I am a beginning scholar. I recently published my first article in my field in a very good journal. The peer review went incredibly smoothly with basically no need for revisions (one reviewer gave a particularly glowing review). I even recently got an email from a scholar praising the work.
However...after setting aside the paper for awhile I picked it back up and I have found a handful of errors that escaped my notice. I'm really dissappointed that I didn't catch these when editing. The article is quite long, well over 10,000 words with a plethora of citations. I noticed I made errors in page numbers in about 6 of them -- the pages are mostly off by one. For example 305 is 304 or 27 is 28 etc. in another case, I type something along the lines of "see pages 150-151" and it should be "150-153", etc.
I also noticed a (very) minor factual error and an error in a reference (though the work can still be located easily). Altogether something like 10 mistakes. Obviously none of them affect the arguments or conclusions of the work.

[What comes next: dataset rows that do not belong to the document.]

UDP-N-acetyl-D-glucosamine biosynthesis II

Organism: Salvia miltiorrhiza Bunge
Source: RedsageCyc enzyme list, placed on PMN pathways by enzyme name (computationally predicted pathway/genome database)

Reaction steps:
1. D-glucopyranose + ATP => D-glucopyranose 6-phosphate + ADP + H+ (EC 2.7.1.1, 2.7.1.2; GLUCOKIN-RXN)
   enzyme: hexokinase, encoded by SMIL_00019811, SMIL_00018596, SMIL_00003840, SMIL_00013347, SMIL_00016413
   enzyme: glucokinase, encoded by SMIL_00014433
2. α-D-glucose 6-phosphate <=> β-D-fructofuranose 6-phosphate (EC 5.3.1.9; PGLUCISOM-RXN)
   enzyme: glucose-6-phosphate isomerase, encoded by SMIL_00020403, SMIL_00001602
3. L-glutamine + β-D-fructofuranose 6-phosphate <=> L-glutamate + D-glucosamine 6-phosphate (EC 2.6.1.16; L-GLN-FRUCT-6-P-AMINOTRANS-RXN)
   no enzyme is linked to this step in the database
4. D-glucosamine 6-phosphate + acetyl-CoA => N-acetyl-D-glucosamine 6-phosphate + H+ + coenzyme A (EC 2.3.1.4; GLUCOSAMINEPNACETYLTRANS-RXN)
   no enzyme is linked to this step in the database
5. N-acetyl-D-glucosamine 6-phosphate => N-acetyl-α-D-glucosamine 1-phosphate (EC 5.4.2.3; PHOSACETYLGLUCOSAMINEMUT-RXN)
   enzyme: phosphoacetylglucosamine mutase, encoded by SMIL_00026991
6. UTP + N-acetyl-α-D-glucosamine 1-phosphate + H+ => UDP-N-acetyl-α-D-glucosamine + diphosphate (EC 2.7.7.23; NAG1P-URIDYLTRANS-RXN)
   enzyme: N-acetylglucosamine-1-phosphate uridyltransferase, encoded by SMIL_00021178

Genes (10): SMIL_00019811, SMIL_00018596, SMIL_00003840, SMIL_00014433, SMIL_00013347, SMIL_00016413, SMIL_00020403, SMIL_00001602, SMIL_00026991, SMIL_00021178

Identifier: UDPNACETYLGALSYN-PWY
Synonyms: UDP-N-acetylgalactosamine biosynthesis; hexosamine biosynthetic pathway
Pathway class: UDP-N-acetyl-D-glucosamine Biosynthesis
Evidence in the reference record: computational

Summary (from the reference record of this pathway):
General Information: UDP-N-acetyl-α-D-glucosamine (UDP-GlcNAc) plays an important role in protein and lipid glycosylation in eukaryotes. The glycans on cell surface glycoproteins are instrumental for cell-cell or cell-matrix interactions, although their exact function is poorly understood [PMID 8278542]. Asn (N)-linked glycans (N-glycans) are components of most membrane-associated and secreted proteins in eukaryotic cells. N-glycans are assembled by the initial step of the transfer of a synthesized dolichol-linked oligosaccharide precursor en bloc to a nascent polypeptide chain in the endoplasmic reticulum (see dolichyl-diphosphooligosaccharide biosynthesis) [PMID 17138701]. UDP-GlcNAc also involves the generation of glycosylphosphatidylinositol linkers for anchoring a variety of cell surface molecules to the plasma membrane. Glycosylphosphatidylinositol assembly initiates with the transfer of GlcNAc from UDP-GlcNAc to an L-1-phosphatidyl-inositol (see reaction an L-1-phosphatidyl-inositol + UDP-N-acetyl-α-D-glucosamine = a 6-(N-acetyl-α-D-glucosaminyl)-1-phosphatidyl-1D-myo-inositol + UDP + H+) [PMID 15772281], which is catalyzed by O-linked N-acetylglucosamine transferases (OGTs). OGT activity is required during gametogenesis and embryogenesis [PMID 12136030]. Generation of UDP-GlcNAc is possible by both de novo synthesis (this pathway) and salvage pathways, and the respective enzymes have been identified. In Arabidopsis, enzymes have been predicted to catalyze all the steps of this pathway, but their catalytic activities remain to be ascertained.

The journal does not do errata, so there is no correction. I've already been thinking about how to change my editing and revision process so this kind of thing does not happen again. I've learned from this and will do better in the future (particulaly in managing sources, triple-checking details, etc). But I am feeling an incredible amount of imposter syndrome and intense anxiety. I feel like the praise I've gotten is unwarranted and that this paper is a complete mess from all of these mistakes.
I guess what I would like to ask is: is this going to be something I have to cary with me for a long time or are most people not going to notice/care? I am currently in a position where I have no one I can ask for advice, so I thought I would try my luck here.
EDIT: I should be more clear about a detail. The incorrect page numbers are on citations in the text. For example "see (John Doe 2000: 324) for comment on X." When it should be 323 etc.
I found that I had typos of this sort a couple times in the article, and what has worried me was readers deciding to look up the page numbers for the corresponding discussion and finding that that the page numbers were wrong. Particularly if this happens more than once. That's what I meant by several mistakes and the kind of thing that was really bothering me, because I wasn't sure if that was going to influence opinions of the work.